== TASK ==
Look through the entries below and report every line that has "clone".

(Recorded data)
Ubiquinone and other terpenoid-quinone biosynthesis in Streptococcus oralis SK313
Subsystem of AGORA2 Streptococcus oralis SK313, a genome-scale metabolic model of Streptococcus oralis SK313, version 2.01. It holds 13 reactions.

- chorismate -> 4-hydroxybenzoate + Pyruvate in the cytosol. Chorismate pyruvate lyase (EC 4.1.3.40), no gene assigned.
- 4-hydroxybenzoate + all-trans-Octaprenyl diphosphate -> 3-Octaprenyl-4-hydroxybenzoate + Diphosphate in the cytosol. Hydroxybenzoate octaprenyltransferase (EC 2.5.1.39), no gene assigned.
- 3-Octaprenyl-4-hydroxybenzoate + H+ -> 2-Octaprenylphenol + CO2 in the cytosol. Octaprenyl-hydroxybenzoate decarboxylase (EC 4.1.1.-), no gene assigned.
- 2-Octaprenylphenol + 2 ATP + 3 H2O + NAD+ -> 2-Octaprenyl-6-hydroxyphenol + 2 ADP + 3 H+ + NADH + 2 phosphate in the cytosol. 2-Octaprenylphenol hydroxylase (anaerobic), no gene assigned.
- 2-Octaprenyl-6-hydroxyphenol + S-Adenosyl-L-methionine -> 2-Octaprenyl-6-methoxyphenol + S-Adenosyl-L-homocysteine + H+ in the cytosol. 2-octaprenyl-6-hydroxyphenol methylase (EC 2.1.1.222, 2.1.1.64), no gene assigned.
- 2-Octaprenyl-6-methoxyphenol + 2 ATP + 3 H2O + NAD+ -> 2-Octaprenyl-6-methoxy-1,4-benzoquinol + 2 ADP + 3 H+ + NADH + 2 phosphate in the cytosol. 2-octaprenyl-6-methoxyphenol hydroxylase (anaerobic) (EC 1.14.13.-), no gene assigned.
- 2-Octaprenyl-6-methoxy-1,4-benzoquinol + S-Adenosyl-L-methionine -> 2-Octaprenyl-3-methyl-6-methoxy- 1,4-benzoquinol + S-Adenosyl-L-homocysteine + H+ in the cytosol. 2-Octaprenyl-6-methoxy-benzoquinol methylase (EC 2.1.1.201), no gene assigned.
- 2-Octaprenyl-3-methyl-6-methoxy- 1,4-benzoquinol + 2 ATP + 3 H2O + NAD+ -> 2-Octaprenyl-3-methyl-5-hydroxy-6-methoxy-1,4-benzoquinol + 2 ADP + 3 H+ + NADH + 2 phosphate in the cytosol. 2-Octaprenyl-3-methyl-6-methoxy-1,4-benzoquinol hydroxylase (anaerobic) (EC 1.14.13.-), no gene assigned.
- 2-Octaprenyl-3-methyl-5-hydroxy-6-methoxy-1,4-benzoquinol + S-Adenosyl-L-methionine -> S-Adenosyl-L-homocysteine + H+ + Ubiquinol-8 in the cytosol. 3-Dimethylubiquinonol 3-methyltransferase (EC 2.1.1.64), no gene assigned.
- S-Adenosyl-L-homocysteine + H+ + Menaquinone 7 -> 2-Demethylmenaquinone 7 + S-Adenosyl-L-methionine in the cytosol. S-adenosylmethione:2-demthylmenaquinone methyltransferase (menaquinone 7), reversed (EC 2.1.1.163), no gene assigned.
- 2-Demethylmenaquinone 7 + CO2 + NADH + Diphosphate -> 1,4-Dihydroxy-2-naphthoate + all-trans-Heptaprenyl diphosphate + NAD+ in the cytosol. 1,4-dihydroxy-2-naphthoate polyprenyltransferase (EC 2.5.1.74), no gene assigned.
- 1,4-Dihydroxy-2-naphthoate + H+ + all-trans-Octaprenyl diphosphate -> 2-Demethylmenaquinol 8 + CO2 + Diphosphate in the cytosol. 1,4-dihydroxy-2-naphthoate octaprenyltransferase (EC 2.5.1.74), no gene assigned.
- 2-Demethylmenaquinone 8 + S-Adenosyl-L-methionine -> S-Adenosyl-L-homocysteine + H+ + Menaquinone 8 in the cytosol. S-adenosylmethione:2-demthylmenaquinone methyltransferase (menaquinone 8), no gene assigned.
--
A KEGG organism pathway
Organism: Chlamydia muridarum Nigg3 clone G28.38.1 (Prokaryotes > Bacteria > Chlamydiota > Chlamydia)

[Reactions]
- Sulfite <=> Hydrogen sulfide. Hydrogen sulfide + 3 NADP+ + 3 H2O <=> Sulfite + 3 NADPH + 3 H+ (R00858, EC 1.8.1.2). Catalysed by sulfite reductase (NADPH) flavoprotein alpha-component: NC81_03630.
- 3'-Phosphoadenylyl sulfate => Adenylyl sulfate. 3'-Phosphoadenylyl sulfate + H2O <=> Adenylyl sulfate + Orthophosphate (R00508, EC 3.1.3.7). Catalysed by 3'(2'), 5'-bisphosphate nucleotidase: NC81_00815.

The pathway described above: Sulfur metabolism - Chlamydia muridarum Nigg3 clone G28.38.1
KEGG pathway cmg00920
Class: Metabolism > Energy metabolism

== PROBLEM SOLUTION ==
Organism: Chlamydia muridarum Nigg3 clone G28.38.1 (Prokaryotes > Bacteria > Chlamydiota > Chlamydia)
The pathway described above: Sulfur metabolism - Chlamydia muridarum Nigg3 clone G28.38.1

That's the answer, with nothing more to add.